**WHAT TO DO**
From the records below, please repeat exactly the line that has "10) 3-Oxooctanoyl-[acp] <=>", the line that has "14) 3-Oxodecanoyl-[acp] <=>", and every line between them, and nothing else.

[Extracted records]

+--

[Fatty acid biosynthesis, elongation (module M00083, complete in this genome)]
1) Acetyl-[acyl-carrier protein] + Malonyl-[acyl-carrier protein] => Acetoacetyl-[acp]. Acetyl-[acyl-carrier protein] + Malonyl-[acyl-carrier protein] <=> Acetoacetyl-[acp] + CO2 + Acyl-carrier protein (R04355, EC 2.3.1.179, 2.3.1.41). Catalysed by 3-oxoacyl-[acyl-carrier-protein] synthase I: fabF_2 (NCTC10937_00622), fabB (NCTC10937_03278); 3-oxoacyl-[acyl-carrier-protein] synthase II: fabF_1 (NCTC10937_00619), fabF_3 (NCTC10937_01711), fabF2 (NCTC10937_03973).
2) Acetoacetyl-[acp] <=> (3R)-3-Hydroxybutanoyl-[acyl-carrier protein]. (3R)-3-Hydroxybutanoyl-[acyl-carrier protein] + NADP+ <=> Acetoacetyl-[acp] + NADPH + H+ (R04533, EC 1.1.1.100). Catalysed by 3-oxoacyl-[acyl-carrier protein] reductase: fabG_1 (NCTC10937_00620), fabG_2 (NCTC10937_01709), fabG_3 (NCTC10937_01743), fabG_4 (NCTC10937_01865), NCTC10937_02290, cpnA_2 (NCTC10937_02752), fabG_11 (NCTC10937_03075), fabG_14 (NCTC10937_04741).
3) (3R)-3-Hydroxybutanoyl-[acyl-carrier protein] <=> But-2-enoyl-[acyl-carrier protein]. (3R)-3-Hydroxybutanoyl-[acyl-carrier protein] <=> But-2-enoyl-[acyl-carrier protein] + H2O (R04428, EC 4.2.1.59). Catalysed by 3-hydroxyacyl-[acyl-carrier protein] dehydratase / trans-2-decenoyl-[acyl-carrier protein] isomerase: fabA (NCTC10937_03277); 3-hydroxyacyl-[acyl-carrier-protein] dehydratase: fabZ (NCTC10937_01478).
4) But-2-enoyl-[acyl-carrier protein] <=> Butyryl-[acp]. Butyryl-[acp] + NAD+ <=> But-2-enoyl-[acyl-carrier protein] + NADH + H+ (R04429, EC 1.3.1.9). Catalysed by enoyl-[acyl-carrier protein] reductase I: fabI (NCTC10937_03670). Alternatively: Butyryl-[acp] + NADP+ <=> But-2-enoyl-[acyl-carrier protein] + NADPH + H+ (R04430, EC 1.3.1.10). Catalysed by enoyl-[acyl-carrier protein] reductase I: fabI.
5) Butyryl-[acp] + Malonyl-[acyl-carrier protein] => 3-Oxohexanoyl-[acp]. Butyryl-[acp] + Malonyl-[acyl-carrier protein] <=> 3-Oxohexanoyl-[acp] + CO2 + Acyl-carrier protein (R04952, EC 2.3.1.179, 2.3.1.41). Catalysed by 3-oxoacyl-[acyl-carrier-protein] synthase I: fabF_2, fabB; 3-oxoacyl-[acyl-carrier-protein] synthase II: fabF_1, fabF_3, fabF2.
6) 3-Oxohexanoyl-[acp] <=> (3R)-3-Hydroxyhexanoyl-[acyl-carrier protein]. (3R)-3-Hydroxyhexanoyl-[acyl-carrier protein] + NADP+ <=> 3-Oxohexanoyl-[acp] + NADPH + H+ (R04953, EC 1.1.1.100). Catalysed by 3-oxoacyl-[acyl-carrier protein] reductase: fabG_1, fabG_2, fabG_3, fabG_4, NCTC10937_02290, cpnA_2, fabG_11, fabG_14.
7) (3R)-3-Hydroxyhexanoyl-[acyl-carrier protein] <=> trans-Hex-2-enoyl-[acp]. (3R)-3-Hydroxyhexanoyl-[acyl-carrier protein] <=> trans-Hex-2-enoyl-[acp] + H2O (R04954, EC 4.2.1.59). Catalysed by 3-hydroxyacyl-[acyl-carrier protein] dehydratase / trans-2-decenoyl-[acyl-carrier protein] isomerase: fabA; 3-hydroxyacyl-[acyl-carrier-protein] dehydratase: fabZ.
8) trans-Hex-2-enoyl-[acp] <=> Hexanoyl-[acp]. Hexanoyl-[acp] + NAD+ <=> trans-Hex-2-enoyl-[acp] + NADH + H+ (R04955, EC 1.3.1.9). Catalysed by enoyl-[acyl-carrier protein] reductase I: fabI. Alternatively: Hexanoyl-[acp] + NADP+ <=> trans-Hex-2-enoyl-[acp] + NADPH + H+ (R04956, EC 1.3.1.10). Catalysed by enoyl-[acyl-carrier protein] reductase I: fabI.
9) Hexanoyl-[acp] + Malonyl-[acyl-carrier protein] => 3-Oxooctanoyl-[acp]. Hexanoyl-[acp] + Malonyl-[acyl-carrier protein] <=> 3-Oxooctanoyl-[acp] + CO2 + Acyl-carrier protein (R04957, EC 2.3.1.179, 2.3.1.41). Catalysed by 3-oxoacyl-[acyl-carrier-protein] synthase I: fabF_2, fabB; 3-oxoacyl-[acyl-carrier-protein] synthase II: fabF_1, fabF_3, fabF2.
10) 3-Oxooctanoyl-[acp] <=> (3R)-3-Hydroxyoctanoyl-[acyl-carrier protein]. (3R)-3-Hydroxyoctanoyl-[acyl-carrier protein] + NADP+ <=> 3-Oxooctanoyl-[acp] + NADPH + H+ (R04536, EC 1.1.1.100). Catalysed by 3-oxoacyl-[acyl-carrier protein] reductase: fabG_1, fabG_2, fabG_3, fabG_4, NCTC10937_02290, cpnA_2, fabG_11, fabG_14.
11) (3R)-3-Hydroxyoctanoyl-[acyl-carrier protein] <=> trans-Oct-2-enoyl-[acp]. (3R)-3-Hydroxyoctanoyl-[acyl-carrier protein] <=> trans-Oct-2-enoyl-[acp] + H2O (R04537, EC 4.2.1.59). Catalysed by 3-hydroxyacyl-[acyl-carrier protein] dehydratase / trans-2-decenoyl-[acyl-carrier protein] isomerase: fabA; 3-hydroxyacyl-[acyl-carrier-protein] dehydratase: fabZ.
12) trans-Oct-2-enoyl-[acp] <=> Octanoyl-[acp]. Octanoyl-[acp] + NAD+ <=> trans-Oct-2-enoyl-[acp] + NADH + H+ (R04958, EC 1.3.1.9). Catalysed by enoyl-[acyl-carrier protein] reductase I: fabI. Alternatively: Octanoyl-[acp] + NADP+ <=> trans-Oct-2-enoyl-[acp] + NADPH + H+ (R04959, EC 1.3.1.10). Catalysed by enoyl-[acyl-carrier protein] reductase I: fabI.
13) Octanoyl-[acp] + Malonyl-[acyl-carrier protein] => 3-Oxodecanoyl-[acp]. Octanoyl-[acp] + Malonyl-[acyl-carrier protein] <=> 3-Oxodecanoyl-[acp] + CO2 + Acyl-carrier protein (R04960, EC 2.3.1.179, 2.3.1.41). Catalysed by 3-oxoacyl-[acyl-carrier-protein] synthase I: fabF_2, fabB; 3-oxoacyl-[acyl-carrier-protein] synthase II: fabF_1, fabF_3, fabF2.
14) 3-Oxodecanoyl-[acp] <=> (3R)-3-Hydroxydecanoyl-[acyl-carrier protein]. (3R)-3-Hydroxydecanoyl-[acyl-carrier protein] + NADP+ <=> 3-Oxodecanoyl-[acp] + NADPH (R04534, EC 1.1.1.100). Catalysed by 3-oxoacyl-[acyl-carrier protein] reductase: fabG_1, fabG_2, fabG_3, fabG_4, NCTC10937_02290, cpnA_2, fabG_11, fabG_14.
15) (3R)-3-Hydroxydecanoyl-[acyl-carrier protein] <=> trans-Dec-2-enoyl-[acp]. (3R)-3-Hydroxydecanoyl-[acyl-carrier protein] <=> trans-Dec-2-enoyl-[acp] + H2O (R04535, EC 4.2.1.59). Catalysed by 3-hydroxyacyl-[acyl-carrier protein] dehydratase / trans-2-decenoyl-[acyl-carrier protein] isomerase: fabA; 3-hydroxyacyl-[acyl-carrier-protein] dehydratase: fabZ.
16) trans-Dec-2-enoyl-[acp] <=> Decanoyl-[acp]. Decanoyl-[acp] + NAD+ <=> trans-Dec-2-enoyl-[acp] + NADH + H+ (R04961, EC 1.3.1.9). Catalysed by enoyl-[acyl-carrier protein] reductase I: fabI. Alternatively: Decanoyl-[acp] + NADP+ <=> trans-Dec-2-enoyl-[acp] + NADPH + H+ (R04962, EC 1.3.1.10). Catalysed by enoyl-[acyl-carrier protein] reductase I: fabI.
17) Decanoyl-[acp] + Malonyl-[acyl-carrier protein] => 3-Oxododecanoyl-[acp]. Decanoyl-[acp] + Malonyl-[acyl-carrier protein] <=> 3-Oxododecanoyl-[acp] + CO2 + Acyl-carrier protein (R04963, EC 2.3.1.179, 2.3.1.41). Catalysed by 3-oxoacyl-[acyl-carrier-protein] synthase I: fabF_2, fabB; 3-oxoacyl-[acyl-carrier-protein] synthase II: fabF_1, fabF_3, fabF2.
18) 3-Oxododecanoyl-[acp] <=> (3R)-3-Hydroxydodecanoyl-[acyl-carrier protein]. (3R)-3-Hydroxydodecanoyl-[acyl-carrier protein] + NADP+ <=> 3-Oxododecanoyl-[acp] + NADPH + H+ (R04964, EC 1.1.1.100). Catalysed by 3-oxoacyl-[acyl-carrier protein] reductase: fabG_1, fabG_2, fabG_3, fabG_4, NCTC10937_02290, cpnA_2, fabG_11, fabG_14.
19) (3R)-3-Hydroxydodecanoyl-[acyl-carrier protein] <=> trans-Dodec-2-enoyl-[acp]. (3R)-3-Hydroxydodecanoyl-[acyl-carrier protein] <=> trans-Dodec-2-enoyl-[acp] + H2O (R04965, EC 4.2.1.59). Catalysed by 3-hydroxyacyl-[acyl-carrier protein] dehydratase / trans-2-decenoyl-[acyl-carrier protein] isomerase: fabA; 3-hydroxyacyl-[acyl-carrier-protein] dehydratase: fabZ.
20) trans-Dodec-2-enoyl-[acp] <=> Dodecanoyl-[acyl-carrier protein]. Dodecanoyl-[acyl-carrier protein] + NAD+ <=> trans-Dodec-2-enoyl-[acp] + NADH + H+ (R04724, EC 1.3.1.9). Catalysed by enoyl-[acyl-carrier protein] reductase I: fabI. Alternatively: Dodecanoyl-[acyl-carrier protein] + NADP+ <=> trans-Dodec-2-enoyl-[acp] + NADPH + H+ (R04725, EC 1.3.1.10). Catalysed by enoyl-[acyl-carrier protein] reductase I: fabI.
21) Dodecanoyl-[acyl-carrier protein] + Malonyl-[acyl-carrier protein] => 3-Oxotetradecanoyl-[acp]. Dodecanoyl-[acyl-carrier protein] + Malonyl-[acyl-carrier protein] <=> 3-Oxotetradecanoyl-[acp] + CO2 + Acyl-carrier protein (R04726, EC 2.3.1.179, 2.3.1.41). Catalysed by 3-oxoacyl-[acyl-carrier-protein] synthase I: fabF_2, fabB; 3-oxoacyl-[acyl-carrier-protein] synthase II: fabF_1, fabF_3, fabF2.
22) 3-Oxotetradecanoyl-[acp] <=> (3R)-3-Hydroxytetradecanoyl-[acyl-carrier protein]. (3R)-3-Hydroxytetradecanoyl-[acyl-carrier protein] + NADP+ <=> 3-Oxotetradecanoyl-[acp] + NADPH + H+ (R04566, EC 1.1.1.100). Catalysed by 3-oxoacyl-[acyl-carrier protein] reductase: fabG_1, fabG_2, fabG_3, fabG_4, NCTC10937_02290, cpnA_2, fabG_11, fabG_14.
23) (3R)-3-Hydroxytetradecanoyl-[acyl-carrier protein] <=> trans-Tetradec-2-enoyl-[acp]. (3R)-3-Hydroxytetradecanoyl-[acyl-carrier protein] <=> trans-Tetradec-2-enoyl-[acp] + H2O (R04568, EC 4.2.1.59). Catalysed by 3-hydroxyacyl-[acyl-carrier protein] dehydratase / trans-2-decenoyl-[acyl-carrier protein] isomerase: fabA; 3-hydroxyacyl-[acyl-carrier-protein] dehydratase: fabZ.
24) trans-Tetradec-2-enoyl-[acp] <=> Tetradecanoyl-[acp]. Tetradecanoyl-[acp] + NAD+ <=> trans-Tetradec-2-enoyl-[acp] + NADH + H+ (R04966, EC 1.3.1.9). Catalysed by enoyl-[acyl-carrier protein] reductase I: fabI. Alternatively: Tetradecanoyl-[acp] + NADP+ <=> trans-Tetradec-2-enoyl-[acp] + NADPH + H+ (R04967, EC 1.3.1.10). Catalysed by enoyl-[acyl-carrier protein] reductase I: fabI.
25) Tetradecanoyl-[acp] + Malonyl-[acyl-carrier protein] => 3-Oxohexadecanoyl-[acp]. Tetradecanoyl-[acp] + Malonyl-[acyl-carrier protein] <=> 3-Oxohexadecanoyl-[acp] + CO2 + Acyl-carrier protein (R04968, EC 2.3.1.179, 2.3.1.41). Catalysed by 3-oxoacyl-[acyl-carrier-protein] synthase I: fabF_2, fabB; 3-oxoacyl-[acyl-carrier-protein] synthase II: fabF_1, fabF_3, fabF2.
26) 3-Oxohexadecanoyl-[acp] <=> (3R)-3-Hydroxypalmitoyl-[acyl-carrier protein]. (3R)-3-Hydroxypalmitoyl-[acyl-carrier protein] + NADP+ <=> 3-Oxohexadecanoyl-[acp] + NADPH + H+ (R04543, EC 1.1.1.100). Catalysed by 3-oxoacyl-[acyl-carrier protein] reductase: fabG_1, fabG_2, fabG_3, fabG_4, NCTC10937_02290, cpnA_2, fabG_11, fabG_14.
27) (3R)-3-Hydroxypalmitoyl-[acyl-carrier protein] <=> trans-Hexadec-2-enoyl-[acp]. (3R)-3-Hydroxypalmitoyl-[acyl-carrier protein] <=> trans-Hexadec-2-enoyl-[acp] + H2O (R04544, EC 4.2.1.59). Catalysed by 3-hydroxyacyl-[acyl-carrier protein] dehydratase / trans-2-decenoyl-[acyl-carrier protein] isomerase: fabA; 3-hydroxyacyl-[acyl-carrier-protein] dehydratase: fabZ.
28) trans-Hexadec-2-enoyl-[acp] <=> Hexadecanoyl-[acp]. Hexadecanoyl-[acp] + NAD+ <=> trans-Hexadec-2-enoyl-[acp] + NADH + H+ (R04969, EC 1.3.1.9). Catalysed by enoyl-[acyl-carrier protein] reductase I: fabI. Alternatively: Hexadecanoyl-[acp] + NADP+ <=> trans-Hexadec-2-enoyl-[acp] + NADPH + H+ (R04970, EC 1.3.1.10). Catalysed by enoyl-[acyl-carrier protein] reductase I: fabI.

+--

**WRITTEN ANSWER**
10) 3-Oxooctanoyl-[acp] <=> (3R)-3-Hydroxyoctanoyl-[acyl-carrier protein]. (3R)-3-Hydroxyoctanoyl-[acyl-carrier protein] + NADP+ <=> 3-Oxooctanoyl-[acp] + NADPH + H+ (R04536, EC 1.1.1.100). Catalysed by 3-oxoacyl-[acyl-carrier protein] reductase: fabG_1, fabG_2, fabG_3, fabG_4, NCTC10937_02290, cpnA_2, fabG_11, fabG_14.
11) (3R)-3-Hydroxyoctanoyl-[acyl-carrier protein] <=> trans-Oct-2-enoyl-[acp]. (3R)-3-Hydroxyoctanoyl-[acyl-carrier protein] <=> trans-Oct-2-enoyl-[acp] + H2O (R04537, EC 4.2.1.59). Catalysed by 3-hydroxyacyl-[acyl-carrier protein] dehydratase / trans-2-decenoyl-[acyl-carrier protein] isomerase: fabA; 3-hydroxyacyl-[acyl-carrier-protein] dehydratase: fabZ.
12) trans-Oct-2-enoyl-[acp] <=> Octanoyl-[acp]. Octanoyl-[acp] + NAD+ <=> trans-Oct-2-enoyl-[acp] + NADH + H+ (R04958, EC 1.3.1.9). Catalysed by enoyl-[acyl-carrier protein] reductase I: fabI. Alternatively: Octanoyl-[acp] + NADP+ <=> trans-Oct-2-enoyl-[acp] + NADPH + H+ (R04959, EC 1.3.1.10). Catalysed by enoyl-[acyl-carrier protein] reductase I: fabI.
13) Octanoyl-[acp] + Malonyl-[acyl-carrier protein] => 3-Oxodecanoyl-[acp]. Octanoyl-[acp] + Malonyl-[acyl-carrier protein] <=> 3-Oxodecanoyl-[acp] + CO2 + Acyl-carrier protein (R04960, EC 2.3.1.179, 2.3.1.41). Catalysed by 3-oxoacyl-[acyl-carrier-protein] synthase I: fabF_2, fabB; 3-oxoacyl-[acyl-carrier-protein] synthase II: fabF_1, fabF_3, fabF2.
14) 3-Oxodecanoyl-[acp] <=> (3R)-3-Hydroxydecanoyl-[acyl-carrier protein]. (3R)-3-Hydroxydecanoyl-[acyl-carrier protein] + NADP+ <=> 3-Oxodecanoyl-[acp] + NADPH (R04534, EC 1.1.1.100). Catalysed by 3-oxoacyl-[acyl-carrier protein] reductase: fabG_1, fabG_2, fabG_3, fabG_4, NCTC10937_02290, cpnA_2, fabG_11, fabG_14.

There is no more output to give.